A mi tercer día de estar en
Duhatao, han vuelto los tiuques en busca de su pan cotidiano. Pan sí, no queso.
De momento lo están aceptando así. Estamos a final de verano y hay varios
jovencitos entre los que vienen a pedirme. Se distinguen no solo por su menor
tamaño, sino porque tienen las cabecitas todavía medio blancas. Y por el hambre
inacabable que manifiestan.
La simpática presencia de los
tiuques me acompaña, pero también me hace echar de menos otras presencias que
sean humanas. Esta ausencia de semejantes, además de traerme un silencio que
necesito, me activa la memoria. Los recuerdos de otras personas están ahora,
libres de otros ruidos humanos, más vivos y presentes que nunca. A veces me
hacen sentir la necesidad de hacer balance, de cuadrar las cuentas pendientes
que me unen a ellas.
Me encuentro con que a mí nadie
me debe nada, ni explicaciones, ni reparaciones, ni siquiera el reconocimiento
que implicaría formular un sencillo “lo siento”. Desde mi perspectiva, lo que
pudieron deberme en su día está ya saldado o descontado. Y esto me trae la paz
del solitario, teñida de misantropía.
Pero yo debo tanto… Aquí y ahora
soy dolorosamente consciente de las muchas veces que no pagué lo que me
correspondía, de las muchas oportunidades que desaproveché de invertir en algo
más de afecto, generosidad, paciencia, respeto, lealtad.

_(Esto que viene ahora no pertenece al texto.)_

13857. PAS_chr3_0911_OG_EROG_Pmt2p_Pmt5p_Pmt1p_Pmt6p_Pmt4p_complex ER O-glycosylation (PAS_chr3_0911_OG_EROG_sec_Pmt2p_Pmt5p_Pmt1p_Pmt6p_Pmt4p_complex)
   Dolichyl phosphate D-mannose + PAS_chr3_0911 -> Dolichyl phosphate + PAS_chr3_0911_OG_M1  (endoplasmic reticulum)

13858. PAS chr3 0911 OG M1 ERAD misfold sec Kar2p complex (PAS_chr3_0911_misfold_ERAD_sec_Kar2p_complex)
   2 ATP + 2 H2O + PAS_chr3_0911_OG_M1 -> 2 ADP + 2 Phosphate + 2 H+ + PAS_chr3_0911_OG_M1_misf  (endoplasmic reticulum)

13859. PAS chr3 0911 OG M1 ERAD2B (PAS_chr3_0911_ERAD2B)
   PAS_chr3_0911_OG_M1_misf -> PAS_chr3_0911_OG_M1_misf_G1  (endoplasmic reticulum)

13860. PAS_chr3_0911_OG_M1_ER no real function3 (PAS_chr3_0911_ERAD3B)
   PAS_chr3_0911_OG_M1_misf_G1 -> PAS_chr3_0911_OG_M1_misf_G2  (endoplasmic reticulum)

13861. PAS_chr3_0911_OG_M1_ER no real function4 (PAS_chr3_0911_ERAD4B)
   PAS_chr3_0911_OG_M1_misf_G2 -> PAS_chr3_0911_OG_M1_misf_G3  (endoplasmic reticulum)

13862. PAS chr3 0911 OG M1 GPImisfoldII (PAS_chr3_0911_ERAD5B)
   PAS_chr3_0911_OG_M1_misf_G3 -> PAS_chr3_0911_OG_M1_misf_G4  (endoplasmic reticulum)

13863. PAS_chr3_0911_OG_M1_Survaliancecplx formation of misfoled protein_Yos9p_Hrd3p_Hrd1p_Usa1p_Der1p (PAS_chr3_0911_ERADL_sec_Ubc6p_Ubc7p_Yos9p_Hrd1p_Hrd3p_Der1p_Usa1p_complex)
   PAS_chr3_0911_OG_M1_misf_G4 -> PAS_chr3_0911_OG_M1_misf_G5  (endoplasmic reticulum)

13864. PAS chr3 0911 OG M1 cycle accumulation (PAS_chr3_0911_cycle_accumulation)
   PAS_chr3_0911_OG_M1_misf -> PAS_chr3_0911_OG_M1_misf2  (endoplasmic reticulum)

13865. PAS chr3 0911 OG M1 cycle accumulation sec acc kar2p complex (PAS_chr3_0911_cycle_accumulation_sec_acc_Kar2p_complex)
   20 ATP + 20 H2O + PAS_chr3_0911_OG_M1_misf2 -> 20 ADP + 20 Phosphate + 20 H+ + PAS_chr3_0911_OG_M1_misfolding_acc  (endoplasmic reticulum)

13866. PAS_chr3_0911_OG_M1_s_COPII_normal_ERGL1A_sec_Sec12p_Sar1p_Sec23p_Sec24p_Erv29p_Bet1p_Bos1p_complex Pre budding complex forming for soluble proteins (PAS_chr3_0911_COPII_normal_ERGL1A_sec_Sec12p_Sar1p_Sec23p_Sec24p_Erv29p_Bet1p_Bos1p_complex)
   H2O + GTP + PAS_chr3_0911_OG_M1 -> Phosphate + H+ + GDP + PAS_chr3_0911_OG_M1_COP_coated  (endoplasmic reticulum)

13867. PAS_chr3_0911_OG_M1_s_COPII_normal_ERGL1A_sec_Sec12p_Sar1p_Shl23p_Lst1p_Erv29p_Bet1p_Bos1p_complex Pre budding complex forming for soluble proteins (PAS_chr3_0911_COPII_normal_ERGL1A_sec_Sec12p_Sar1p_Shl23p_Lst1p_Erv29p_Bet1p_Bos1p_complex)
   H2O + GTP + PAS_chr3_0911_OG_M1 -> Phosphate + H+ + GDP + PAS_chr3_0911_OG_M1_COP_coated  (endoplasmic reticulum)

13868. PAS_chr3_0915 folding into c (PAS_chr3_0915_folding_c)
   PAS_chr3_0915_peptide -> PAS_chr3_0915_folding  (cytoplasm)

13869. PAS_chr3_0915 Misfolding (PAS_chr3_0915_misfold_c)
   PAS_chr3_0915_folding -> PAS_chr3_0915_misfolding  (cytoplasm)

13870. PAS_chr3_0915 Misfolding (PAS_chr3_0915_degradation_misfolding_c)
   PAS_chr3_0915_misfolding -> PAS_chr3_0915_subunit  (cytoplasm)

13871. r_PAS_chr3_0915_subunit_degradation
   390 H2O + 390 ATP + PAS_chr3_0915_subunit -> 390 H+ + 390 Phosphate + 7 L-Glutamine + 20 L-Glutamate + 390 ADP + 6 L-Methionine + 23 L-Serine + 21 L-Alanine + 17 L-Aspartate + 28 Glycine + 16 L-Asparagine + 8 L-Arginine + 6 L-Tryptophan + 9 L-Phenylalanine + 25 L-Lysine + 11 L-Tyrosine + 15 L-Threonine + 6 L-Cysteine + 27 L-Leucine + 4 L-Histidine + 19 L-Valine + 7 L-Proline + 26 L-Isoleucine  (cytoplasm)

13872. PAS_chr3_0916_Post_translation_PSTA_sec_RAC_complex
   PAS_chr3_0916_peptide -> PAS_chr3_0916_translocate_1  (cytoplasm)

13873. PAS_chr3_0916_Post_translation_PSTA_sec_Ssa1_Ydj1_Snl1_complex
   H2O + ATP + PAS_chr3_0916_translocate_1 -> H+ + Phosphate + ADP + PAS_chr3_0916_translocate_2  (cytoplasm)

13874. PAS_chr3_0916_Post_translation_PSTA_sec_SEC61SEC63C_complex
   PAS_chr3_0916_translocate_2 -> PAS_chr3_0916_translocate_3  (cytoplasm)

13875. PAS_chr3_0916_ERNG_NG_OSTC_complex ER N-glycosylation (PAS_chr3_0916_ERNG_NG_sec_OSTC_complex)
   (Glc)3(GlcNAc)2(Man)9(PP-Dol)1 + PAS_chr3_0916 -> Dolichyl phosphate + PAS_chr3_0916_G3M9  (endoplasmic reticulum)

13876. PAS_chr3_0916_ERNG_FLI_NG_Cwh41p_complex ER Glycan trimming I (PAS_chr3_0916_ERNG_FLI_NG_sec_Cwh41p_complex)
   H2O + PAS_chr3_0916_G3M9 -> D-Glucose + PAS_chr3_0916_G2M9  (endoplasmic reticulum)

13877. PAS_chr3_0916_ERNG_FLII_NG_Rot2p_complex ER Glycan trimming II (PAS_chr3_0916_ERNG_FLII_NG_sec_Rot2p_complex)
   H2O + PAS_chr3_0916_G2M9 -> D-Glucose + PAS_chr3_0916_G1M9  (endoplasmic reticulum)

13878. PAS_chr3_0916_ERNG_FLIII_NG_Rot2p_complex ER Glycan trimming III (PAS_chr3_0916_ERNG_FLIII_NG_sec_Rot2p_complex)
   H2O + PAS_chr3_0916_G1M9 -> D-Glucose + PAS_chr3_0916_M9  (endoplasmic reticulum)

13879. PAS_chr3_0916_ERNG_FLIV_NG_Mns1p_complex ER demanosylation I (PAS_chr3_0916_ERNG_FLIV_NG_sec_Mns1p_complex)
   H2O + PAS_chr3_0916_M9 -> D-Mannose + PAS_chr3_0916_M8  (endoplasmic reticulum)

13880. PAS_chr3_0916_M8_COPII_TransM_ERGL1B_sec_Sec12p_Sar1p_Sec23p_Sec24p_Bet1p_Bos1p_complex Pre budding complex forming for soluble proteins (PAS_chr3_0916_COPII_TransM_ERGL1B_sec_Sec12p_Sar1p_Sec23p_Sec24p_Bet1p_Bos1p_complex)
   H2O + GTP + PAS_chr3_0916_M8 -> Phosphate + H+ + GDP + PAS_chr3_0916_M8_COP_coated  (endoplasmic reticulum)

13881. PAS_chr3_0916_M8_COPII_TransM_ERGL1B_sec_Sec12p_Sar1p_Shl23p_Lst1p_Bet1p_Bos1p_complex Pre budding complex forming for soluble proteins (PAS_chr3_0916_COPII_TransM_ERGL1B_sec_Sec12p_Sar1p_Shl23p_Lst1p_Bet1p_Bos1p_complex)
   H2O + GTP + PAS_chr3_0916_M8 -> Phosphate + H+ + GDP + PAS_chr3_0916_M8_COP_coated  (endoplasmic reticulum)

13882. PAS chr3 0916 M9 ERAD misfold sec Kar2p complex (PAS_chr3_0916_misfold_ERAD_sec_Kar2p_complex)
   8 ATP + 8 H2O + PAS_chr3_0916_M9 -> 8 ADP + 8 Phosphate + 8 H+ + PAS_chr3_0916_M9_misf  (endoplasmic reticulum)

13883. PAS chr3 0916 M9 ERAD2B (PAS_chr3_0916_ERAD2B)
   PAS_chr3_0916_M9_misf -> PAS_chr3_0916_M9_misf_G1  (endoplasmic reticulum)

13884. PAS_chr3_0916_M9_ER demanosylation_s_ERAD3A_sec_Mns1p_complex (PAS_chr3_0916_ERAD3A_sec_Mns1p_complex)
   H2O + PAS_chr3_0916_M9_misf_G1 -> D-Mannose + PAS_chr3_0916_M9_misf_G2  (endoplasmic reticulum)

13885. PAS_chr3_0916_M9_ERNG_FL_NG_Htm1p_Pdi1P complex ER demanosylation (PAS_chr3_0916_ERAD4A_sec_Mnl1p_Pdi1p_complex)
   H2O + PAS_chr3_0916_M9_misf_G2 -> D-Mannose + PAS_chr3_0916_M9_misf_G3  (endoplasmic reticulum)

13886. PAS chr3 0916 M9 GPImisfoldII (PAS_chr3_0916_ERAD5B)
   PAS_chr3_0916_M9_misf_G3 -> PAS_chr3_0916_M9_misf_G4  (endoplasmic reticulum)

Esto me duele, la paz que aquí
intenta llenarme se me va por entre los dedos del alma como si fuera agua.
Haría cualquier esfuerzo por tener otra oportunidad de pagar lo que sigo
debiendo. Aunque sé que el tiempo solo pasa una vez, que la vida es dura y
raramente se encuentran en ella caminos de vuelta.
Por eso me quedo con lo que ya
tenía desde el principio, los buenos recuerdos. Pero ahora soy agudamente
consciente de mi pequeñez, mi miseria. De que en última instancia son esos
buenos recuerdos es decir, la presencia
virtual de otras personas, lo único capaz de calentar mi soledad.